Emerging growth company o

If an emerging growth company, indicate by check mark if the registrant has elected not to use the extended transition period for complying with any new or revised financial accounting standards provided pursuant to Section 13(a) of the Exchange Act. o






Item 1.01 - Entry into a Material Definitive Agreement
Second Amendment to RSA
On June 8, 2017, A.M. Castle & Co. (the “Company”) and four of its subsidiaries entered into a Second Amendment to Restructuring Support Agreement with its Consenting Creditors (as such term is defined in the RSA)(the “Second Amendment”). The subsidiaries are Keystone Tube Company, LLC, HY-Alloy Steels Company, Keystone Service, Inc. and Total Plastics, Inc. The Consenting Creditors are the beneficial holders (or investment advisors or managers for such beneficial holders) of claims against, or interests in, the Company and such subsidiaries.
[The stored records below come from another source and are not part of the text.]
Pathway: L-leucine biosynthesis
Organism: Granulibacter bethesdensis (strain ATCC BAA-1260 / CGDNIH1)

Class: Amino-acid biosynthesis

Sub-pathway: L-leucine from 3-methyl-2-oxobutanoate
Step 2 of 4: 3-isopropylmalate dehydratase large subunit, gene leuC (GbCGDNIH1_1680), UniProt Q0BRH4, EC 4.2.1.33
  (2R,3S)-3-isopropylmalate = (2S)-2-isopropylmalate [RHEA:32287]
  Cofactors: [4Fe-4S] cluster
  Evidence for the pathway: by sequence model
Step 2 of 4: 3-isopropylmalate dehydratase small subunit, gene leuD (GbCGDNIH1_1679), UniProt Q0BRH5, EC 4.2.1.33
  (2R,3S)-3-isopropylmalate = (2S)-2-isopropylmalate [RHEA:32287]
  Evidence for the pathway: by sequence model
Glycine biosynthesis in Streptococcus mutans serotype c (strain ATCC 700610 / UA159)

Class: Amino-acid biosynthesis

Sub-pathway: glycine from L-serine
Step 1 of 1: Serine hydroxymethyltransferase, gene glyA (SMU_1082), UniProt Q8DU67, EC 2.1.2.1
  (6R)-5,10-methylene-5,6,7,8-tetrahydrofolate + glycine + H2O = (6S)-5,6,7,8-tetrahydrofolate + L-serine [RHEA:15481]
  Cofactors: pyridoxal 5'-phosphate
  Location: Cytoplasm
  Function: Catalyzes the reversible interconversion of serine and glycine with tetrahydrofolate (THF) serving as the one-carbon carrier. This reaction serves as the major source of one-carbon groups required for the biosynthesis of purines, thymidylate, methionine, and other important biomolecules. Also exhibits THF-independent aldolase activity toward beta-hydroxyamino acids, producing glycine and aldehydes, via a retro-aldol mechanism.
  Evidence for the pathway: by sequence model
L-tryptophan biosynthesis in Mycobacterium sp. (strain KMS)

Class: Amino-acid biosynthesis

Sub-pathway: L-tryptophan from chorismate
Step 2 of 5: Anthranilate phosphoribosyltransferase, gene trpD (Mkms_3352), UniProt A1UI88, EC 2.4.2.18
  N-(5-phospho-beta-D-ribosyl)anthranilate + diphosphate = 5-phospho-alpha-D-ribose 1-diphosphate + anthranilate [RHEA:11768]
  Cofactors: Mg(2+)
  Evidence for the pathway: by sequence model
Step 3 of 5: Phosphoribosyl isomerase A, gene priA (Mkms_3118), UniProt A1UHK4, EC 5.3.1.16, 5.3.1.24
  1-(5-phospho-beta-D-ribosyl)-5-[(5-phospho-beta-D-ribosylamino)methylideneamino]imidazole-4-carboxamide = 5-[(5-phospho-1-deoxy-D-ribulos-1-ylimino)methylamino]-1-(5-phospho-beta-D-ribosyl)imidazole-4-carboxamide [RHEA:15469]
  N-(5-phospho-beta-D-ribosyl)anthranilate = 1-(2-carboxyphenylamino)-1-deoxy-D-ribulose 5-phosphate [RHEA:21540]
  Location: Cytoplasm
  Function: Involved in both the histidine and tryptophan biosynthetic pathways.
  Evidence for the pathway: by sequence model
Step 4 of 5: Indole-3-glycerol phosphate synthase, gene trpC (Mkms_3110), UniProt A1UHJ6, EC 4.1.1.48
  1-(2-carboxyphenylamino)-1-deoxy-D-ribulose 5-phosphate + H(+) = (1S,2R)-1-C-(indol-3-yl)glycerol 3-phosphate + CO2 + H2O [RHEA:23476]
  Evidence for the pathway: by sequence model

The purposes of the amendment were: (i) to amend section 7(a)(ii) of the RSA so that the deadline by which the Company must commence its Chapter 11 Cases (as defined in the RSA) is extended from June 15, 2017, to June 20, 2017; and (ii) to amend the RSA to revise the defined term “Outside Date” so that the deadline by which the Plan is required to have become effective is extended, from 75 days after the date of the filing of the chapter 11 petition to August 31, 2017.
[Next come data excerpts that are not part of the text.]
Pathway: L-isoleucine biosynthesis
Organism: Yersinia pseudotuberculosis serotype O:1b (strain IP 31758)

Class: Amino-acid biosynthesis

Sub-pathway: L-isoleucine from 2-oxobutanoate
Step 2 of 4: Ketol-acid reductoisomerase (NADP(+)), gene ilvC (YpsIP31758_0163), UniProt A7FD32, EC 1.1.1.86
  (2R)-2,3-dihydroxy-3-methylbutanoate + NADP(+) = (2S)-2-acetolactate + NADPH + H(+) [RHEA:22068]
  (2R,3R)-2,3-dihydroxy-3-methylpentanoate + NADP(+) = (S)-2-ethyl-2-hydroxy-3-oxobutanoate + NADPH + H(+) [RHEA:13493]
  Cofactors: Mg(2+)
  Function: Involved in the biosynthesis of branched-chain amino acids (BCAA). Catalyzes an alkyl-migration followed by a ketol-acid reduction of (S)-2-acetolactate (S2AL) to yield (R)-2,3-dihydroxy-isovalerate. In the isomerase reaction, S2AL is rearranged via a Mg-dependent methyl migration to produce 3-hydroxy-3-methyl-2-ketobutyrate (HMKB). In the reductase reaction, this 2-ketoacid undergoes a metal-dependent reduction by NADPH to yield (R)-2,3-dihydroxy-isovalerate.
  Evidence for the pathway: by sequence model
Step 3 of 4: Dihydroxy-acid dehydratase, gene ilvD (YpsIP31758_0157), UniProt A7FD26, EC 4.2.1.9
  (2R)-2,3-dihydroxy-3-methylbutanoate => 3-methyl-2-oxobutanoate + H2O [RHEA:24809]
  (2R,3R)-2,3-dihydroxy-3-methylpentanoate => (S)-3-methyl-2-oxopentanoate + H2O [RHEA:27694]
  Cofactors: [2Fe-2S] cluster, Mg(2+)
  Function: Functions in the biosynthesis of branched-chain amino acids. Catalyzes the dehydration of (2R,3R)-2,3-dihydroxy-3-methylpentanoate (2,3-dihydroxy-3-methylvalerate) into 2-oxo-3-methylpentanoate (2-oxo-3-methylvalerate) and of (2R)-2,3-dihydroxy-3-methylbutanoate (2,3-dihydroxyisovalerate) into 2-oxo-3-methylbutanoate (2-oxoisovalerate), the penultimate precursor to L-isoleucine and L-valine, respectively.
  Evidence for the pathway: by sequence model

The foregoing description is a summary and is qualified in its entirety by reference to the Second Amendment to Restructuring Support Agreement dated June 8, 2017, as amended, attached hereto as Exhibit 99.1.
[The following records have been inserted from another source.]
Pathway: L-lysine biosynthesis via DAP pathway
Organism: Caldanaerobacter subterraneus subsp. tengcongensis (strain DSM 15242 / JCM 11007 / NBRC 100824 / MB4) (Thermoanaerobacter tengcongensis)

Class: Amino-acid biosynthesis

Sub-pathway: (S)-tetrahydrodipicolinate from L-aspartate
Step 3 of 4: 4-hydroxy-tetrahydrodipicolinate synthase, gene dapA (TTE0832), UniProt Q8RBI5, EC 4.3.3.7
  L-aspartate 4-semialdehyde + pyruvate = (2S,4S)-4-hydroxy-2,3,4,5-tetrahydrodipicolinate + H2O + H(+) [RHEA:34171]
  Location: Cytoplasm
  Evidence for the pathway: by sequence model
Step 4 of 4: 4-hydroxy-tetrahydrodipicolinate reductase, gene dapB (TTE0831), UniProt Q8RBI6, EC 1.17.1.8
  (S)-2,3,4,5-tetrahydrodipicolinate + NAD(+) + H2O = (2S,4S)-4-hydroxy-2,3,4,5-tetrahydrodipicolinate + NADH + H(+) [RHEA:35323]
  (S)-2,3,4,5-tetrahydrodipicolinate + NADP(+) + H2O = (2S,4S)-4-hydroxy-2,3,4,5-tetrahydrodipicolinate + NADPH + H(+) [RHEA:35331]
  Location: Cytoplasm
  Evidence for the pathway: by sequence model

Sub-pathway: LL-2,6-diaminopimelate from (S)-tetrahydrodipicolinate (acetylase route)
Step 1 of 3: 2,3,4,5-tetrahydropyridine-2,6-dicarboxylate N-acetyltransferase, gene dapH (TTE0830), UniProt Q8RBI7, EC 2.3.1.89
  (S)-2,3,4,5-tetrahydrodipicolinate + acetyl-CoA + H2O = L-2-acetamido-6-oxoheptanedioate + CoA [RHEA:13085]
  Function: Catalyzes the transfer of an acetyl group from acetyl-CoA to tetrahydrodipicolinate.
  Evidence for the pathway: by sequence model

Sub-pathway: DL-2,6-diaminopimelate from LL-2,6-diaminopimelate
Step 1 of 1: Diaminopimelate epimerase, gene dapF (TTE1514), UniProt Q8R9S4, EC 5.1.1.7
  (2S,6S)-2,6-diaminopimelate = meso-2,6-diaminopimelate [RHEA:15393]
  Location: Cytoplasm
  Function: Catalyzes the stereoinversion of LL-2,6-diaminopimelate (L,L-DAP) to meso-diaminopimelate (meso-DAP), a precursor of L-lysine and an essential component of the bacterial peptidoglycan.
  Evidence for the pathway: by sequence model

Item 7.01 - Regulation FD Disclosure
On June 9, 2017, the Company issued a press release announcing the Second Amendment, as disclosed in Item 1.01 of this Current Report on Form 8-K. A copy of the press release is attached to this Current Report on Form 8-K as Exhibit 99.2 and is incorporated herein by this reference.
The information included in this Form 8-K under Item 7.01 and Exhibit 99.2 is being furnished and shall not be deemed “filed” for purposes of Section 18 of the Securities Exchange Act of 1934, as amended (the “Exchange Act”), or otherwise subject to liabilities of that Section, unless the Company specifically states that the information is to be considered “filed” under the Exchange Act or incorporates it by reference into a filing under the Exchange Act or the Securities Act of 1933, as amended.
Item 8.01 - Other Events
As previously disclosed in the Company’s Current Report on Form 8-K filed on May 15, 2017, on that date the Company commenced a solicitation of votes to accept or reject its Prepackaged Joint Chapter 11 Plan of Reorganization (the “Plan”) from the holders of Prepetition First Lien Secured Claims, Prepetition Second Lien Secured Claims, and Prepetition Third Lien Secured Claims, as such terms are defined in the Plan. The voting deadline on the Plan was June 2, 2017. In dollar value, 100% of the votes cast by holders of both the Prepetition First Lien Secured Claims and the Prepetition Second Lien Secured Claims, as well as 79.24% of the votes cast by holders of the Prepetition Third Lien Secured Claims, approved the Plan.  In the aggregate, 98.32% of the voting secured creditors by dollar value voted in favor of the Plan.  Additionally, a majority of voting holders in number in each class approved the Plan, with an aggregate of 88.68% of voting holders in number approving the Plan.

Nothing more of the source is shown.